The Company behind 3D interior representations of the new U.S. Head of State aircraft ‘Air Force One’, and its helicopter sibling ‘Marine One’ is experiencing demand from airlines for interior modelling services.
Miami-based virtual reality studio 3D Viz has become a specialist in rendering VIP aircraft interiors ahead of completion projects – and now wants to expand this activity to the commercial aviation sector.
As reported by FlightGlobal, the companies president Juan Pablo Magnano told FlightGlobal at the Aircraft Interiors Expo on 3 April that 3D Viz has been involved in the completion of the Dutch royal family’s Boeing BBJ 737, alongside other VIP projects for customers in the Middle East, and the U.S. Head of State design projects.
3D Viz president Magnano expects about half of the company’s commercial aviation business to be generated by airline cabin retrofit programmes, with the balance to come from line-fit projects as carriers aim to differentiate their aircraft from competitors.
Comment:
The traditional method for customers purchasing a custom VIP aircraft interior would be to pay for a physical mock-up of the interior in order to visualize the space; along with design renders to provide design context to the mock-up – and selection of colors, fabrics and materials.
The mock-up would be in most cases manufactured out of wood to size and painted in white (but not in all cases) – you can imagine the space required for a widebody aircraft such as for an aircraft the Boeing 747, 777, or the Airbus A330 to assemble such interior spaces.

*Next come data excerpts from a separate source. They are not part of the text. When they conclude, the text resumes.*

L-threonine biosynthesis in Hanamia caeni

Class: Amino-acid biosynthesis. Proteins placed by automatic annotation (unreviewed entries).

Sub-pathway: L-threonine from L-aspartate
Step 1 of 5: aspartate kinase (EC 2.7.2.4). Genes: EFY79_12990 (A0A3M9ND85), EFY79_08035 (A0A3M9NHQ9)
  L-aspartate + ATP = 4-phospho-L-aspartate + ADP [RHEA:23776]
Step 1 of 5: aspartate kinase (EC 2.7.2.4); homoserine dehydrogenase (EC 1.1.1.3). Genes: EFY79_11850 (A0A3M9NCV1)
  L-aspartate + ATP = 4-phospho-L-aspartate + ADP [RHEA:23776]
  L-homoserine + NAD(+) = L-aspartate 4-semialdehyde + NADH + H(+) [RHEA:15757]
  L-homoserine + NADP(+) = L-aspartate 4-semialdehyde + NADPH + H(+) [RHEA:15761]
Step 2 of 5: aspartate-semialdehyde dehydrogenase (EC 1.2.1.11). Genes: asd (EFY79_03270, A0A3M9NLM7)
  L-aspartate 4-semialdehyde + phosphate + NADP(+) = 4-phospho-L-aspartate + NADPH + H(+) [RHEA:24284]
Step 3 of 5: homoserine dehydrogenase (EC 1.1.1.3). Genes: EFY79_10995 (A0A3M9NEU8)
  L-homoserine + NADP(+) = L-aspartate 4-semialdehyde + NADPH + H(+) [RHEA:15761]
Step 4 of 5: homoserine kinase (EC 2.7.1.39). Genes: thrB (EFY79_11855, A0A3M9NEL0)
  L-homoserine + ATP = O-phospho-L-homoserine + ADP + H(+) [RHEA:13985]
Organism: Saccharopolyspora dendranthemae. Proteins placed by automatic annotation (unreviewed entries).

Sub-pathway: L-threonine from L-aspartate
Step 1 of 5: aspartate kinase (EC 2.7.2.4). Genes: FHU35_1348 (A0A561U4R1)
  L-aspartate + ATP = 4-phospho-L-aspartate + ADP [RHEA:23776]
Step 2 of 5: aspartate-semialdehyde dehydrogenase (EC 1.2.1.11). Genes: asd (FHU35_1347, A0A561U4Q8)
  L-aspartate 4-semialdehyde + phosphate + NADP(+) = 4-phospho-L-aspartate + NADPH + H(+) [RHEA:24284]
Step 3 of 5: homoserine dehydrogenase (EC 1.1.1.3). Genes: FHU35_111771 (A0A561VBZ0)
  L-homoserine + NAD(+) = L-aspartate 4-semialdehyde + NADH + H(+) [RHEA:15757]
  L-homoserine + NADP(+) = L-aspartate 4-semialdehyde + NADPH + H(+) [RHEA:15761]
Step 3 of 5: homoserine dehydrogenase (EC 1.1.1.3). Genes: FHU35_11841 (A0A561V9F1)
  L-homoserine + NADP(+) = L-aspartate 4-semialdehyde + NADPH + H(+) [RHEA:15761]
Step 4 of 5: homoserine kinase (EC 2.7.1.39). Genes: thrB (FHU35_111769, A0A561VC54)
  L-homoserine + ATP = O-phospho-L-homoserine + ADP + H(+) [RHEA:13985]
Step 5 of 5: threonine synthase (EC 4.2.3.1). Genes: FHU35_13487 (A0A561U5Y4), FHU35_111770 (A0A561VBZ2)
  O-phospho-L-homoserine + H2O = L-threonine + phosphate [RHEA:10840]

Pathway: L-threonine biosynthesis (amino-acid biosynthesis) in Saccharopolyspora dendranthemae.
Organism: Algoriphagus yeomjeoni. Proteins placed by automatic annotation (unreviewed entries).

Sub-pathway: L-threonine from L-aspartate
Step 1 of 5: aspartate kinase (EC 2.7.2.4). Genes: LV83_01998 (A0A327PJX6), LV83_00540 (A0A327PT85)
  L-aspartate + ATP = 4-phospho-L-aspartate + ADP [RHEA:23776]
Step 1 of 5: aspartate kinase (EC 2.7.2.4); homoserine dehydrogenase (EC 1.1.1.3). Genes: LV83_01986 (A0A327PFG9)
  L-aspartate + ATP = 4-phospho-L-aspartate + ADP [RHEA:23776]
  L-homoserine + NAD(+) = L-aspartate 4-semialdehyde + NADH + H(+) [RHEA:15757]
  L-homoserine + NADP(+) = L-aspartate 4-semialdehyde + NADPH + H(+) [RHEA:15761]
Step 2 of 5: aspartate-semialdehyde dehydrogenase (EC 1.2.1.11). Genes: asd (LV83_01906, A0A327PJP8)
  L-aspartate 4-semialdehyde + phosphate + NADP(+) = 4-phospho-L-aspartate + NADPH + H(+) [RHEA:24284]
Step 4 of 5: homoserine kinase (EC 2.7.1.39). Genes: thrB (LV83_01987, A0A327PCL3)
  L-homoserine + ATP = O-phospho-L-homoserine + ADP + H(+) [RHEA:13985]
Step 5 of 5: threonine synthase (EC 4.2.3.1). Genes: LV83_01988 (A0A327PJW7)
  O-phospho-L-homoserine + H2O = L-threonine + phosphate [RHEA:10840]

Pathway: L-threonine biosynthesis (amino-acid biosynthesis) in Algoriphagus yeomjeoni.
L-threonine biosynthesis in Marinobacter nauticus VT8

Class: Amino-acid biosynthesis. Proteins placed by automatic annotation (unreviewed entries).

Sub-pathway: L-threonine from L-aspartate
Step 1 of 5: aspartate kinase (EC 2.7.2.4). Genes: Maqu_0966 (A1TZ93)
  L-aspartate + ATP = 4-phospho-L-aspartate + ADP [RHEA:23776]
Step 2 of 5: aspartate-semialdehyde dehydrogenase (EC 1.2.1.11). Genes: asd (Maqu_1562, A1U0X7)
  L-aspartate 4-semialdehyde + phosphate + NADP(+) = 4-phospho-L-aspartate + NADPH + H(+) [RHEA:24284]
Step 3 of 5: homoserine dehydrogenase (EC 1.1.1.3). Genes: Maqu_2274 (A1U2Y3)
  L-homoserine + NAD(+) = L-aspartate 4-semialdehyde + NADH + H(+) [RHEA:15757]
Step 5 of 5: threonine synthase (EC 4.2.3.1). Genes: Maqu_2273 (A1U2Y2)
  O-phospho-L-homoserine + H2O = L-threonine + phosphate [RHEA:10840]
L-threonine biosynthesis in Photobacterium galatheae

Class: Amino-acid biosynthesis. Proteins placed by automatic annotation (unreviewed entries).

Sub-pathway: L-threonine from L-aspartate
Step 1 of 5: aspartate kinase (EC 2.7.2.4). Genes: EA58_05455 (A0A066RR39)
  L-aspartate + ATP = 4-phospho-L-aspartate + ADP [RHEA:23776]
Step 1 of 5: aspartate kinase (EC 2.7.2.4); homoserine dehydrogenase (EC 1.1.1.3). Genes: thrA (EA58_17110, A0A066RJ21), metL (EA58_16015, A0A066RND2)
  L-aspartate + ATP = 4-phospho-L-aspartate + ADP [RHEA:23776]
  L-homoserine + NAD(+) = L-aspartate 4-semialdehyde + NADH + H(+) [RHEA:15757]
  L-homoserine + NADP(+) = L-aspartate 4-semialdehyde + NADPH + H(+) [RHEA:15761]
Step 4 of 5: homoserine kinase (EC 2.7.1.39). Genes: thrB (EA58_17115, A0A066RMT3)
  L-homoserine + ATP = O-phospho-L-homoserine + ADP + H(+) [RHEA:13985]
Step 5 of 5: threonine synthase (EC 4.2.3.1). Genes: EA58_17120 (A0A066RRX1)
  O-phospho-L-homoserine + H2O = L-threonine + phosphate [RHEA:10840]
Organism: Paracoccus lutimaris. Proteins placed by automatic annotation (unreviewed entries).

Sub-pathway: L-threonine from L-aspartate
Step 1 of 5: aspartate kinase (EC 2.7.2.4). Genes: DFP89_103110 (A0A368Z6H5)
  L-aspartate + ATP = 4-phospho-L-aspartate + ADP [RHEA:23776]
Step 2 of 5: aspartate-semialdehyde dehydrogenase (EC 1.2.1.11). Genes: asd (DFP89_10956, A0A368YUI3)
  L-aspartate 4-semialdehyde + phosphate + NADP(+) = 4-phospho-L-aspartate + NADPH + H(+) [RHEA:24284]
Step 5 of 5: threonine synthase (EC 4.2.3.1). Genes: DFP89_101396 (A0A368ZCN5)
  O-phospho-L-homoserine + H2O = L-threonine + phosphate [RHEA:10840]

Not placed at a step:
Other members. Genes: DFP89_101117 (A0A368ZDW7)

Pathway: L-threonine biosynthesis (amino-acid biosynthesis) in Paracoccus lutimaris.
Organism: Pontivivens insulae. Proteins placed by automatic annotation (unreviewed entries).

Sub-pathway: L-threonine from L-aspartate
Step 1 of 5: aspartate kinase (EC 2.7.2.4). Genes: lysC (POI8812_00367, A0A2R8A755)
  L-aspartate + ATP = 4-phospho-L-aspartate + ADP [RHEA:23776]
Step 2 of 5: aspartate-semialdehyde dehydrogenase (EC 1.2.1.11). Genes: asd2 (POI8812_03323, A0A2R8AFM0)
  L-aspartate 4-semialdehyde + phosphate + NADP(+) = 4-phospho-L-aspartate + NADPH + H(+) [RHEA:24284]
Step 5 of 5: threonine synthase (EC 4.2.3.1). Genes: thrC (POI8812_00383, A0A2R8A7C3)
  O-phospho-L-homoserine + H2O = L-threonine + phosphate [RHEA:10840]

Not placed at a step:
Other members. Genes: hom (POI8812_02766, A0A2R8ADX7)

Pathway: L-threonine biosynthesis (amino-acid biosynthesis) in Pontivivens insulae.
L-threonine biosynthesis in Sulfuracidifex metallicus DSM 6482 = JCM 9184

Class: Amino-acid biosynthesis. Proteins placed by automatic annotation (unreviewed entries).

Sub-pathway: L-threonine from L-aspartate
Step 1 of 5: aspartate kinase (EC 2.7.2.4). Genes: GC250_00400 (A0A6A9QJQ9)
  L-aspartate + ATP = 4-phospho-L-aspartate + ADP [RHEA:23776]
Step 4 of 5: homoserine kinase (EC 2.7.1.39). Genes: thrB (GC250_07400, A0A6A9QQ08)
  L-homoserine + ATP = O-phospho-L-homoserine + ADP + H(+) [RHEA:13985]
Step 5 of 5: threonine synthase (EC 4.2.3.1). Genes: GC250_00395 (A0A6A9QFF5)
  O-phospho-L-homoserine + H2O = L-threonine + phosphate [RHEA:10840]

Not placed at a step:
Other members. Genes: GC250_01655 (A0A6A9QJ07)
L-threonine biosynthesis in Methylobacterium mesophilicum SR1.6/6

Class: Amino-acid biosynthesis. Proteins placed by automatic annotation (unreviewed entries).

Sub-pathway: L-threonine from L-aspartate
Step 1 of 5: aspartate kinase (EC 2.7.2.4). Genes: MMSR116_07260 (A0A6B9FLC3)
  L-aspartate + ATP = 4-phospho-L-aspartate + ADP [RHEA:23776]
Step 2 of 5: aspartate-semialdehyde dehydrogenase (EC 1.2.1.11). Genes: asd (MMSR116_07330, A0A6B9FID3)
  L-aspartate 4-semialdehyde + phosphate + NADP(+) = 4-phospho-L-aspartate + NADPH + H(+) [RHEA:24284]
Step 4 of 5: homoserine kinase (EC 2.7.1.39). Genes: thrB (MMSR116_05530, A0A6B9FEA9)
  L-homoserine + ATP = O-phospho-L-homoserine + ADP + H(+) [RHEA:13985]
Step 5 of 5: threonine synthase (EC 4.2.3.1). Genes: MMSR116_30985 (A0A6B9FTA9)
  O-phospho-L-homoserine + H2O = L-threonine + phosphate [RHEA:10840]

Not placed at a step:
Other members. Genes: MMSR116_00190 (A0A6B9FGU8)
L-threonine biosynthesis in Lapidilactobacillus concavus DSM 17758

Class: Amino-acid biosynthesis. Proteins placed by automatic annotation (unreviewed entries).

Sub-pathway: L-threonine from L-aspartate
Step 1 of 5: aspartate kinase (EC 2.7.2.4). Genes: FC15_GL000746 (A0A0R1VYD1)
  L-aspartate + ATP = 4-phospho-L-aspartate + ADP [RHEA:23776]
Step 2 of 5: aspartate-semialdehyde dehydrogenase (EC 1.2.1.11). Genes: asd (FC15_GL000752, A0A0R1VYC0)
  L-aspartate 4-semialdehyde + phosphate + NADP(+) = 4-phospho-L-aspartate + NADPH + H(+) [RHEA:24284]
Organism: Isoalcanivorax pacificus W11-5. Proteins placed by automatic annotation (unreviewed entries).

Sub-pathway: L-threonine from L-aspartate
Step 1 of 5: aspartate kinase (EC 2.7.2.4). Genes: S7S_11170 (A0A0B4XNI0)
  L-aspartate + ATP = 4-phospho-L-aspartate + ADP [RHEA:23776]
Step 2 of 5: aspartate-semialdehyde dehydrogenase (EC 1.2.1.11). Genes: asd (S7S_08215, A0A0B4XIJ2)
  L-aspartate 4-semialdehyde + phosphate + NADP(+) = 4-phospho-L-aspartate + NADPH + H(+) [RHEA:24284]
Step 3 of 5: homoserine dehydrogenase (EC 1.1.1.3). Genes: S7S_04235 (A0A0B4XGN1)
  L-homoserine + NAD(+) = L-aspartate 4-semialdehyde + NADH + H(+) [RHEA:15757]
Step 4 of 5: homoserine kinase (EC 2.7.1.39). Genes: thrB (S7S_17645, A0A0B4XRY7)
  L-homoserine + ATP = O-phospho-L-homoserine + ADP + H(+) [RHEA:13985]
Step 5 of 5: threonine synthase (EC 4.2.3.1). Genes: S7S_04240 (A0A0B4XKQ7)
  O-phospho-L-homoserine + H2O = L-threonine + phosphate [RHEA:10840]

Pathway: L-threonine biosynthesis (amino-acid biosynthesis) in Isoalcanivorax pacificus W11-5.
L-threonine biosynthesis in Verruconis gallopava

Class: Amino-acid biosynthesis. Proteins placed by automatic annotation (unreviewed entries).

Sub-pathway: L-threonine from L-aspartate
Step 2 of 5: aspartate-semialdehyde dehydrogenase (EC 1.2.1.11). Genes: PV09_06776 (A0A0D1YMB4)
  L-aspartate 4-semialdehyde + phosphate + NADP(+) = 4-phospho-L-aspartate + NADPH + H(+) [RHEA:24284]
Step 3 of 5: homoserine dehydrogenase (EC 1.1.1.3). Genes: PV09_01232 (A0A0D2ANL0)
  L-homoserine + NADP(+) = L-aspartate 4-semialdehyde + NADPH + H(+) [RHEA:15761]
Step 4 of 5: homoserine kinase (EC 2.7.1.39). Genes: PV09_00222 (A0A0D1Z8G5)
  L-homoserine + ATP = O-phospho-L-homoserine + ADP + H(+) [RHEA:13985]

Not placed at a step:
Other members. Genes: PV09_05517 (A0A0D1XLK1)
Organism: Microbotryum lychnidis-dioicae p1A1 Lamole. Proteins placed by automatic annotation (unreviewed entries).

Sub-pathway: L-threonine from L-aspartate
Step 3 of 5: homoserine dehydrogenase (EC 1.1.1.3). Genes: MVLG_04924 (U5HCP6)
  L-homoserine + NADP(+) = L-aspartate 4-semialdehyde + NADPH + H(+) [RHEA:15761]
Step 4 of 5: homoserine kinase (EC 2.7.1.39). Genes: MVLG_04280 (U5HAR2)
  L-homoserine + ATP = O-phospho-L-homoserine + ADP + H(+) [RHEA:13985]

Not placed at a step:
Other members. Genes: MVLG_04937 (U5HCQ9)

Pathway: L-threonine biosynthesis (amino-acid biosynthesis) in Microbotryum lychnidis-dioicae p1A1 Lamole.
L-threonine biosynthesis in Secundilactobacillus paracollinoides

Class: Amino-acid biosynthesis. Proteins placed by automatic annotation (unreviewed entries).

Sub-pathway: L-threonine from L-aspartate
Step 1 of 5: aspartate kinase (EC 2.7.2.4). Genes: AYR63_08375 (A0A1B2IYS1), AYR63_11095 (A0A1B2J2B9)
  L-aspartate + ATP = 4-phospho-L-aspartate + ADP [RHEA:23776]
Step 3 of 5: homoserine dehydrogenase (EC 1.1.1.3). Genes: AYR63_05195 (A0A1B2IX35), AYR63_09935 (A0A1B2IZE1)
  L-homoserine + NADP(+) = L-aspartate 4-semialdehyde + NADPH + H(+) [RHEA:15761]
Step 4 of 5: homoserine kinase (EC 2.7.1.39). Genes: thrB (AYR63_09945, A0A1B2IZF2)
  L-homoserine + ATP = O-phospho-L-homoserine + ADP + H(+) [RHEA:13985]
L-threonine biosynthesis in Cellulomonas composti

Class: Amino-acid biosynthesis. Proteins placed by automatic annotation (unreviewed entries).

Sub-pathway: L-threonine from L-aspartate
Step 1 of 5: aspartate kinase (EC 2.7.2.4). Genes: CCO02nite_06070 (A0A511J898)
  L-aspartate + ATP = 4-phospho-L-aspartate + ADP [RHEA:23776]
Step 2 of 5: aspartate-semialdehyde dehydrogenase (EC 1.2.1.11). Genes: asd (CCO02nite_06060, A0A511J7I0)
  L-aspartate 4-semialdehyde + phosphate + NADP(+) = 4-phospho-L-aspartate + NADPH + H(+) [RHEA:24284]
Step 3 of 5: homoserine dehydrogenase (EC 1.1.1.3). Genes: CCO02nite_22750 (A0A511JC84)
  L-homoserine + NAD(+) = L-aspartate 4-semialdehyde + NADH + H(+) [RHEA:15757]
  L-homoserine + NADP(+) = L-aspartate 4-semialdehyde + NADPH + H(+) [RHEA:15761]
Step 4 of 5: homoserine kinase (EC 2.7.1.39). Genes: thrB (CCO02nite_22730, A0A511JCA1)
  L-homoserine + ATP = O-phospho-L-homoserine + ADP + H(+) [RHEA:13985]
Step 5 of 5: threonine synthase (EC 4.2.3.1). Genes: CCO02nite_22740 (A0A511JCA7)
  O-phospho-L-homoserine + H2O = L-threonine + phosphate [RHEA:10840]
MapMan bin: Protein biosynthesis > organelle machinery > mitochondrial ribosome
Species: Carica papaya
Database: MapMan bin assignment (PLAZA 5.0)
Identifier: 17.7.1
Parent terms: is a Protein biosynthesis > organelle machinery
Child terms with annotated genes: Protein biosynthesis > organelle machinery > mitochondrial ribosome > large ribosomal subunit proteome (29); Protein biosynthesis > organelle machinery > mitochondrial ribosome > small ribosomal subunit proteome (14); Protein biosynthesis > organelle machinery > mitochondrial ribosome > mitochondrial ribosome-associated proteins (3)

Protein biosynthesis > organelle machinery > mitochondrial ribosome > large ribosomal subunit proteome (29):
- Cpa.g.sc903.1
- Cpa.g.sc42.118
- Cpa.g.sc6.221
- Cpa.g.sc6.11
- Cpa.g.sc82.2
- Cpa.g.sc327.8
- Cpa.g.sc33.37
- Cpa.g.sc130.7
- Cpa.g.sc318.3
- Cpa.g.sc12.255
- Cpa.g.sc110.33
- Cpa.g.sc16.89
- Cpa.g.sc974.3
- Cpa.g.sc62.153
- Cpa.g.sc69.87
- Cpa.g.sc4.119
- Cpa.g.sc170.28
- Cpa.g.sc59.127
- Cpa.g.sc6.182
- Cpa.g.sc152.55
- Cpa.g.sc52.60
- Cpa.g.sc46.7
- Cpa.g.sc146.23
- Cpa.g.sc42.91
- Cpa.g.sc27.26
- Cpa.g.sc48.84
- Cpa.g.sc286.9
- Cpa.g.sc1.279
- Cpa.g.sc17.105

Protein biosynthesis > organelle machinery > mitochondrial ribosome > small ribosomal subunit proteome (14):
- Cpa.g.sc1.394
- Cpa.g.sc36.2
- Cpa.g.sc263.25
- Cpa.g.sc73.32
- Cpa.g.sc128.7
- Cpa.g.sc34.168
- Cpa.g.sc10.123
- Cpa.g.sc36.3
- Cpa.g.sc48.17
- Cpa.g.sc20.36
- Cpa.g.sc1017.1
- Cpa.g.sc112.8
- Cpa.g.sc263.27
- Cpa.g.sc91.70

Protein biosynthesis > organelle machinery > mitochondrial ribosome > mitochondrial ribosome-associated proteins (3):
- Cpa.g.sc67.22
- Cpa.g.c32367
- Cpa.g.sc198.30
Enzyme classification > EC_4 lyases (42):
- LE-ACS7
- LOC101244135 (strictosidine synthase 1)
- LOC101244802 (polysaccharide lyase family 6 protein)
- LOC101245229 (probable aminotransferase ACS12)
- LOC101247482 (enolase)
- LOC101249554 (hydroxymethylglutaryl-CoA lyase, mitochondrial)
- LOC101249965 (tryptophan synthase beta chain 1-like)
- LOC101253341 (protein STRICTOSIDINE SYNTHASE-LIKE 6)
- LOC101256422 (tryptophan synthase beta chain 1-like)
- LOC101257494 (probable aminotransferase ACS10)
- LOC101259120 (protein STRICTOSIDINE SYNTHASE-LIKE 3)
- LOC101259288 (cyanate hydratase)
- LOC101261815 (protein STRICTOSIDINE SYNTHASE-LIKE 4)
- LOC101266207 (protein STRICTOSIDINE SYNTHASE-LIKE 10-like)
- LOC101266500 (protein STRICTOSIDINE SYNTHASE-LIKE 11-like)
- LOC101266699 (protein STRICTOSIDINE SYNTHASE-LIKE 13)
- LOC101267397 (probable pectate lyase 4)
- LOC101267781 (protein STRICTOSIDINE SYNTHASE-LIKE 11-like)
- LOC543656 (uncharacterized LOC543656)
- PGH1 (enolase)
- Solyc01g101195.1
- Solyc01g105860.3
- Solyc01g105910.2
- Solyc01g105930.2
- Solyc01g105950.3
- Solyc02g005510.4
- Solyc02g079910.3
- Solyc03g078270.2
- Solyc03g078280.3
- Solyc03g114540.2
- Solyc03g114550.2
- Solyc04g040090.4
- Solyc05g026600.3
- Solyc05g026603.1
- Solyc06g071840.3
- Solyc06g073910.4
- Solyc07g008680.4
- Solyc07g055750.4
- Solyc08g008110.2
- Solyc08g081550.4
- Solyc10g005420.1
- Solyc10g018380.3

Enzyme classification > EC_5 isomerases (14):
LOC101247324 LOC101257104 LOC101253307 LOC101243840 Solyc12g089200.3 LOC101248497 LOC101266649 Solyc02g061800.2 LOC101266401 Solyc12g038150.1 Solyc07g007110.4 Solyc12g038070.1 Solyc12g038030.1 Solyc12g038110.1

Enzyme classification > EC_6 ligases (7):
Solyc09g075790.3, Solyc12g041870.3, LOC101246288, LOC101259379, LOC101259176, LOC101257097, LOC101262955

However, as technology significantly developed over the past 5-10 years, and certainly since the likes of the last Air Force Once were designed and completed we now ask clients if they wouldn’t mind wearing a headset as they walk, or even ‘fly’ through their aircraft interior and visualize the whole computer-generated interior as if completed.
This provides clients a fully immersive experience which in-turn benefits by feeding more advanced and concise design conversation during the upfront design process.
The benefits don’t stop there, they are in fact several fold; ranging from a client that is fully bought into his or her requirements and the final design selection, to in-turn the information feeding better completion contracts and all-party agreement and buy-in to final design.
Due to the advancement in design detail and space, completion contracts can be more descriptively concise in referencing specification – and very importantly for a successful completion project we can also achieve a selected completion center, client, designer and owner representative project team that are all bought into the final design concept, since it is much more visual and removes much of the assumption through interpretation of design.
By improving design to a more concise upfront specification and agreement of contract provides a further benefit post contract signature and that is the reduction in change.
There are two categories of change; customer born change and contractor change.
Contractor change (completion center and their subcontractors) through rework, or methodology requirements in order to manufacture and install the interior components, monuments, materials and equipment. Clients who are ether forced to, or willingly change their mind about part, or the whole interior design concept.
Change negatively impacts a project, and not just in the completion industry, but any project through time delay, and cost increases – unless of course a significant opportunity can be capitalized upon. Therefore, by driving more concise upfront design and achieving all party buy-in 3D design visualization significantly reduces opportunity for misinterpretation during manufacture and completion, and in-turn the reduction of change which can only assist projects being delivered on-time, to specification and budget.
3D modelling and visualization is therefore benefiting the completion industry in many ways and leads for much happier clients who are bought into the design and expectantly await their completed custom aircraft from the completion center.
Airlines can benefit in much the same way and many of us would welcome innovation in the commercial cabin as we make those long-haul flights on vacation or business to deliver more custom jet aircraft for clients!